Find the line with "H2O + NAD+ + imidazole-4-acetaldehyde" in the entries below, then reproduce it and every line after it down to and including the line with "Genes: g.244937.CDS.176", exactly.

(Records excerpted from a collection)
################

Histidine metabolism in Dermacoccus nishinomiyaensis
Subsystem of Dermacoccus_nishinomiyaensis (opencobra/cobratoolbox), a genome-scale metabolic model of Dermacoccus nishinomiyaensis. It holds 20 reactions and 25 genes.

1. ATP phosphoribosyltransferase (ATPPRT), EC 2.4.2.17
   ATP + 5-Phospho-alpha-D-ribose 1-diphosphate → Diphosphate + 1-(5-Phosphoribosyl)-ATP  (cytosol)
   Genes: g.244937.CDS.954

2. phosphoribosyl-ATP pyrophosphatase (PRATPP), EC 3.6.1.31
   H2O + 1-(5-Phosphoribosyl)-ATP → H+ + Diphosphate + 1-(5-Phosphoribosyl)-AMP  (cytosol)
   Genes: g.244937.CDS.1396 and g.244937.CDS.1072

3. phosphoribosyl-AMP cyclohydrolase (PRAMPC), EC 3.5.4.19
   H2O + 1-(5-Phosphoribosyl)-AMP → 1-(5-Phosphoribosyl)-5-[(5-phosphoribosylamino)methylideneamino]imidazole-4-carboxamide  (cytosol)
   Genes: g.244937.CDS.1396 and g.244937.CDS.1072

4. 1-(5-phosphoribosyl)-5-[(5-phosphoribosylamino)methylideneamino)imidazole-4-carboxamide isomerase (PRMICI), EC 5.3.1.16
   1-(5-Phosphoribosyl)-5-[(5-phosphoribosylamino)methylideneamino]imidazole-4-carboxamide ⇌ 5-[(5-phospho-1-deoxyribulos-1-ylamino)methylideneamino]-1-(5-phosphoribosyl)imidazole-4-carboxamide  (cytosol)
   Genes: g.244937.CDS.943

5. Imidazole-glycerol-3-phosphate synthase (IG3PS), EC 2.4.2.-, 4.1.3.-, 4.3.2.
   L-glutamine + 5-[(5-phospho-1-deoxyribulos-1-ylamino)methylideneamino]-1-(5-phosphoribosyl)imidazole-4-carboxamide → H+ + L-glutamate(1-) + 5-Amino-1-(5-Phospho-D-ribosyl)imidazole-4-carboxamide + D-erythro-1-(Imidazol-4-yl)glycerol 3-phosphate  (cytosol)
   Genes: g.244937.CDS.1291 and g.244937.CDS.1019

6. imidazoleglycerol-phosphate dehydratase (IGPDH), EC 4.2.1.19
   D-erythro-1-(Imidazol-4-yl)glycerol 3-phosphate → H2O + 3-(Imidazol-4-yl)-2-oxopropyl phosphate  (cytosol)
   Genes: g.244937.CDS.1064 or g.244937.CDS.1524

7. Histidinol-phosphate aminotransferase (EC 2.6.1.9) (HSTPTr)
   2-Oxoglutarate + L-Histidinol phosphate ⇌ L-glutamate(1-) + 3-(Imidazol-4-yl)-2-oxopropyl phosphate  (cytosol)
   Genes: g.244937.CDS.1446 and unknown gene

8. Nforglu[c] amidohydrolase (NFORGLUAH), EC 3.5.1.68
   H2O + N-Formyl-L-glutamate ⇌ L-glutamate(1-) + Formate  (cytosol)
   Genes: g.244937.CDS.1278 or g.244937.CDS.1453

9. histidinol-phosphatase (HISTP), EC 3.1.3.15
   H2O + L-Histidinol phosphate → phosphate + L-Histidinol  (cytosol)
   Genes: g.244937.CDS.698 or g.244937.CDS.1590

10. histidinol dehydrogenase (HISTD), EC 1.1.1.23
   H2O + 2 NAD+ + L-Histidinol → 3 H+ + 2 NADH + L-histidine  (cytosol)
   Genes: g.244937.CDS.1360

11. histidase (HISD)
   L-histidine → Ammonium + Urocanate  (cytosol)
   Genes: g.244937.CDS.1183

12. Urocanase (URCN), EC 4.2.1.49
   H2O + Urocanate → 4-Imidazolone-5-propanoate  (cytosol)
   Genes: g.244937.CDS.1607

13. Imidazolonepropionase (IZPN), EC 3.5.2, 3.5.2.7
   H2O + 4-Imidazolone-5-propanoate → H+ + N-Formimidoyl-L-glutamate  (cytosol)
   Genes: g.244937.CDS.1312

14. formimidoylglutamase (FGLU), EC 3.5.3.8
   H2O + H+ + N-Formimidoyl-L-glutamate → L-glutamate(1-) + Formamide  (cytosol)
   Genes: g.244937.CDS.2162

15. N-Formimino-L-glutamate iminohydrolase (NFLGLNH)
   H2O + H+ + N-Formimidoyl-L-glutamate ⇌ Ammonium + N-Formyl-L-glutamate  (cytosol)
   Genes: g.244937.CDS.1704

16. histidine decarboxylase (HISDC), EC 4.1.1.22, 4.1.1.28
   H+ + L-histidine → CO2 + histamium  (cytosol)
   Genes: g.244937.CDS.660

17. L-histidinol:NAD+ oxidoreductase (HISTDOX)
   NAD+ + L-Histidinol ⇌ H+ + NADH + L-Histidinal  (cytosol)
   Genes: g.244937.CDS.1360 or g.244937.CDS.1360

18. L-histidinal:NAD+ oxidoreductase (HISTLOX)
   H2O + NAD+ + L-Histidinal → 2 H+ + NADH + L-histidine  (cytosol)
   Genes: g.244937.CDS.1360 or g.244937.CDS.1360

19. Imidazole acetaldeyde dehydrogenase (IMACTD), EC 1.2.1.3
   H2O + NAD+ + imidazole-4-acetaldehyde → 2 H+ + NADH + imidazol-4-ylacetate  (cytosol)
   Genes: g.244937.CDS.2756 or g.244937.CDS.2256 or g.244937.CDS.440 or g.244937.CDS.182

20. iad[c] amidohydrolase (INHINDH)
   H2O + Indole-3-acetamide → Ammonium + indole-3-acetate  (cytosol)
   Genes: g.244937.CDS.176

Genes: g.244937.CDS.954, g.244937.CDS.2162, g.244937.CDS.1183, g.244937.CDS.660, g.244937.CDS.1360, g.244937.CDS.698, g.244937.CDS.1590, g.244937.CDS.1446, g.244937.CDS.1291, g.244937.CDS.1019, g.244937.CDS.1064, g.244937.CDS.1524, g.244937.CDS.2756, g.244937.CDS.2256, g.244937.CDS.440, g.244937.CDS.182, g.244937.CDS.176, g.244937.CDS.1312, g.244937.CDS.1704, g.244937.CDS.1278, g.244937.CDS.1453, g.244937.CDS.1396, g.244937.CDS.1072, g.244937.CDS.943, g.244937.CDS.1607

################

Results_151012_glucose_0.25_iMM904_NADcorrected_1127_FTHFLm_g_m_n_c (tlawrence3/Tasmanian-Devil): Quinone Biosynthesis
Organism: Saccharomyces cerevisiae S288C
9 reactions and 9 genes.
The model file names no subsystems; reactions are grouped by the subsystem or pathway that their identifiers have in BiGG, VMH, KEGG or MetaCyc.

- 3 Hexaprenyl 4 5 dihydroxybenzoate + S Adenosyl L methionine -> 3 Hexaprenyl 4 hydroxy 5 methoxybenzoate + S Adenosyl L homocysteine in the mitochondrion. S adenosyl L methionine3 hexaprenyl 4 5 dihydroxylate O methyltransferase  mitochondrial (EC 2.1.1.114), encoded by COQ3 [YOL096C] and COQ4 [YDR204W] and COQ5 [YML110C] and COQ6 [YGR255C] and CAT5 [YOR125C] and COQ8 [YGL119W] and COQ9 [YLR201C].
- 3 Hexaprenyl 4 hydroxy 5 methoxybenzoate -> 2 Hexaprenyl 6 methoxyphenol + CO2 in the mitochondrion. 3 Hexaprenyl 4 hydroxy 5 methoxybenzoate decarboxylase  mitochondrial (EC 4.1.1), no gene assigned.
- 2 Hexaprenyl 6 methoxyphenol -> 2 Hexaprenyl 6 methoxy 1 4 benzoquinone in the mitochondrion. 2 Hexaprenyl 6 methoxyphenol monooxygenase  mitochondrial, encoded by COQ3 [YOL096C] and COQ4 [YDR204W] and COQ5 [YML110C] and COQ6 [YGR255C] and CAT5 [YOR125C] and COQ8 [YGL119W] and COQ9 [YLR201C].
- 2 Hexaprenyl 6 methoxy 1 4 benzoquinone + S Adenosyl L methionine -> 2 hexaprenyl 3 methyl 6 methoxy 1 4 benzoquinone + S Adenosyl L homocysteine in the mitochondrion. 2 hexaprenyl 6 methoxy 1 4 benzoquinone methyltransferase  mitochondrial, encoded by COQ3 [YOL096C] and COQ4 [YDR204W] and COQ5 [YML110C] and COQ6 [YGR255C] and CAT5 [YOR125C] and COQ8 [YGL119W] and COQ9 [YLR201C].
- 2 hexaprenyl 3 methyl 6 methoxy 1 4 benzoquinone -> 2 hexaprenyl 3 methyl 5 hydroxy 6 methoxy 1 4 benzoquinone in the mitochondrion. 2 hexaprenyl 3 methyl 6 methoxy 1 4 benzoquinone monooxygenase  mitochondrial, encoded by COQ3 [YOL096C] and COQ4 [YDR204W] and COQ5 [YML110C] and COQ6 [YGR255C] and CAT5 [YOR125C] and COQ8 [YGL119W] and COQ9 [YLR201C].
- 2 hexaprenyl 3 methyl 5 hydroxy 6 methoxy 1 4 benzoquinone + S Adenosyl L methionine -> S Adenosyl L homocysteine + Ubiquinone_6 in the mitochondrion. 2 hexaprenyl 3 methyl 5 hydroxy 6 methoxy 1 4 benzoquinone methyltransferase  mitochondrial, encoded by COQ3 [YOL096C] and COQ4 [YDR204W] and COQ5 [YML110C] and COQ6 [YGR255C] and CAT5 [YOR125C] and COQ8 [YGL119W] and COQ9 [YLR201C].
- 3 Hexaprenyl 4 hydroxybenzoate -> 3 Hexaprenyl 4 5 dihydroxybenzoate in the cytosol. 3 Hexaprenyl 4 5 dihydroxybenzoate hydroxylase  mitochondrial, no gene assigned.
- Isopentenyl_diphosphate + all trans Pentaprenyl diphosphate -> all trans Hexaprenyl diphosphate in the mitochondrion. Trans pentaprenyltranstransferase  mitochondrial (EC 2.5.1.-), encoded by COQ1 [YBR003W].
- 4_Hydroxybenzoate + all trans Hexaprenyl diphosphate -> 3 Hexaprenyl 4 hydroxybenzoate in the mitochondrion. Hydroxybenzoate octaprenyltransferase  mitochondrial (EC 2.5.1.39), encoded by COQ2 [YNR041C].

################

Written reply –
   H2O + NAD+ + imidazole-4-acetaldehyde → 2 H+ + NADH + imidazol-4-ylacetate  (cytosol)
   Genes: g.244937.CDS.2756 or g.244937.CDS.2256 or g.244937.CDS.440 or g.244937.CDS.182

20. iad[c] amidohydrolase (INHINDH)
   H2O + Indole-3-acetamide → Ammonium + indole-3-acetate  (cytosol)
   Genes: g.244937.CDS.176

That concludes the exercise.